La Banque prévoit de restreindre les fonds alloués via son guichet concessionnel, l’AID, à tout pays contractant un crédit à des conditions non-concessionnelles auprès d’organismes de crédit commerciaux ou de nouveaux créanciers souverains. La Banque, usant de la terminologie économique, qualifie ces créanciers de « passagers clandestins » (free-riders). Les institutions de Washington affirment que ces derniers profitent des largesses dont elles ont fait preuve en annulant certaines dettes, et qu’ils menacent la soutenabilité de la dette à plus long terme des pays ayant bénéficié desdites annulations de dette. La Banque Mondiale souhaite donc « motiver » les gouvernements des pays à faible revenu en leur signifiant qu’ils recevront moins de fonds de sa part s’ils ont recours à ces nouvelles sources de financement.
La réaction de la Banque risque fort de handicaper encore davantage les gouvernements de ces pays dans la réalisation des ODM, et de les inciter à contracter d’autres prêts plus onéreux pour suppléer au manque qu’elle aura créé. Les pays emprunteurs pourraient bien se voir entraînés dans une spirale contre-productive, pendant que leurs créanciers seraient libérés de toute responsabilité.
La communauté classique de créanciers semble tout particulièrement préoccupée par les activités de puissances émergentes disposant de liquidités monétaires importantes telles que la Chine. Les créanciers et les donateurs de longue date considèrent à juste titre la disponibilité de telles réserves de devises comme une menace, à la fois pour leur statut monopolistique dans le domaine du développement et pour la capacité des pays à faible revenu à maintenir un niveau d’endettement soutenable après les séries d’annulations de dette de ces dix dernières années. Malheureusement, les pays riches d’admettent pas que l’intérêt des pays pauvres envers ces nouveaux financements plus onéreux résulte en grande partie de l’insuffisance des montants d’aide concessionnelle qu’ils fournissent à ces derniers. Le manquement à leurs propres promesses met certains pays en développement face à un dilemme de taille : se développer au risque de réaccumuler une dette insoutenable, ou être condamné au sous-développement à cause d’un déficit chronique de ressources disponibles.

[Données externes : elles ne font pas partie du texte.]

# magnesium ion binding

Organism: Aspergillus nidulans FGSC A4
Source: Gene Ontology annotations
Aspect: molecular function
Evidence codes: IBA biological aspect of ancestor; IEA electronic annotation; ISS sequence or structural similarity

Binding to a magnesium (Mg) ion.

Genes annotated directly (2):
- cdc123 (cell proliferation protein CDC123): enables, IEA; ISS
- ANIA_00271 (bifunctional dITP/dUTP diphosphatase): enables, IBA; IEA

Genes annotated directly: enables, IBA (9):
panB, ANIA_00042, ANIA_06035, ANIA_10429, ANIA_03252, ANIA_09314, ANIA_01594, ANIA_05672, ANIA_02525

Genes annotated directly: enables, IEA (53):
- adB (adenylosuccinate synthase)
- agm1 (phosphoacetylglucosamine mutase PCM1)
- AN4914
- ANIA_00395 (inorganic diphosphatase ippB)
- ANIA_00692 (Ygr210 GTPase family protein)
- ANIA_00804 (tRNA guanylyltransferase)
- ANIA_00874 (polynucleotide adenylyltransferase PAP1)
- ANIA_00889 (GTP-binding protein Obg)
- ANIA_01003 (isocitrate dehydrogenase (NAD(+)) IDH2)
- ANIA_01965 (ribose phosphate diphosphokinase subunit prs2)
- ANIA_02011 (aminophospholipid-translocating P4-type ATPase DNF3)
- ANIA_02244 (putative GTP binding protein (Gtp1))
- ANIA_02793 (3-isopropylmalate dehydrogenase B)
- ANIA_02999 (isocitrate dehydrogenase (NADP(+)) idpA)
- ANIA_03169 (ribose phosphate diphosphokinase subunit prs3)
- ANIA_03373 (Y-family DNA polymerase)
- ANIA_03748 (ATP phosphoribosyltransferase)
- ANIA_03909 (putative DNA damage repair protein Mus42)
- ANIA_04080 (GTP-binding protein RBG1)
- ANIA_04086 (phenylalanine--tRNA ligase subunit beta)
- ANIA_04345 (thiamine pyrophosphate-binding protein)
- ANIA_04678 (DNA-directed DNA polymerase eta)
- ANIA_04822 (putative tartrate dehydrogenase)
- ANIA_04956 (acetolactate synthase catalytic subunit)
- ANIA_05518 (translation initiation/elongation factor MRX8)
- ANIA_05620 (putative DNA polymerase iota)
- ANIA_05790 (isocitrate dehydrogenase (NAD(+)) subunit 1)
- ANIA_05865 (putative GTPase NOG1)
- ANIA_06112 (aminophospholipid-translocating P4-type ATPase DRS2)
- ANIA_06140 (protein npgA)
- ANIA_06614 (aminophospholipid-translocating P4-type ATPase NEO1)
- ANIA_06711 (ribose phosphate diphosphokinase subunit PRS1)
- ANIA_07000 (succinate--CoA ligase (GDP-forming) subunit beta)
- ANIA_07043 (protein pptB)
- ANIA_08396 (indolepyruvate decarboxylase pdcB)
- ANIA_09407 (fatty acid synthase subunit fasA)
- ANIA_10170 (YchF/Obg family ATPase)
- ANIA_10214 (indolepyruvate decarboxylase family protein)
- ANIA_10472 (bifunctional hydroxyethylthiazole kinase/thiamine-phosphate diphosphorylase)
- ANIA_10808 (putative thiamine pyrophosphate enzyme)
- bioDA (adenosylmethionine-8-amino-7-oxononanoate aminotransferase)
- cyaA
- enoA
- fen1 (multifunctional nuclease RAD27)
- ipp1 (inorganic diphosphatase IPP1)
- isn1 (IMP 5'-nucleotidase)
- leu2A (3-isopropylmalate dehydrogenase LEU2)
- lysB (homoisocitrate dehydrogenase)
- pdcA
- pgmB
- pkiA
- pkiB
- stcJ

Identifier: GO:0000287
Synonyms: magnesium binding; Mg binding
Parent terms: is a metal ion binding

En outre, n’étant pas liées à de lourdes conditionnalités telles que celles qui accompagnent trop souvent les prêts de la Banque Mondiale et du FMI, les nouvelles ressources proposées peuvent s’avérer très intéressantes pour les pays bénéficiaires. On peut certes se réjouir de l’absence de conditionnalités économiques, mais le fait est que les nouveaux créanciers négligent également des aspects comme les droits humains et civils, ou encore la protection de l’environnement. Le risque est réel, par conséquent, de voir apparaître de nouvelles dettes illégitimes. Les activités et les politiques de ces nouveaux acteurs doivent donc faire l’objet d’un suivi attentif.
La mise en place éventuelle de mesures punitives de la Banque Mondiale contre les pays emprunteurs à faible revenu, ainsi que l’absence totale de toute sanction possible contre leurs créanciers, sont particulièrement révélatrices de l’inéquité et du manque d’efficacité qui prévalent dans l’architecture de la dette internationale aujourd’hui. Ce nouveau contexte fait d’autant plus ressortir l’absence d’un mécanisme de règlement transparent et équitable qui permette réellement de dissuader les comportements opportunistes et d’évaluer de façon juste la part de responsabilité devant être imputée à chaque partie. C’est donc une très bonne occasion pour repenser le système actuel, en forçant le « club » habituel de pays créanciers à reconnaître que l’architecture de la dette internationale est insuffisante et déloyale et donc à l’amender.
Ces mêmes pays riches doivent prendre conscience que l’on en arrive là aujourd’hui en grande partie parce qu’ils ne font pas ce qu’ils s’étaient solennellement engagés à faire. Les pays pauvres accepteraient volontiers des financements moins chers s’ils pouvaient en obtenir plus, comme cela leur avait été promis à Monterrey et lors de bien d’autres sommets. Dénoncer la Chine comme étant « un pays en pleine croissance mais encore relativement pauvre » parce qu’elle accorde des financements plus onéreux au monde en développement n’est pas une solution. Les pays riches doivent tenir leurs promesses. S’ils accordaient enfin les fonds qu’ils ont promis d’allouer, le problème des “passagers clandestins” n’existerait plus.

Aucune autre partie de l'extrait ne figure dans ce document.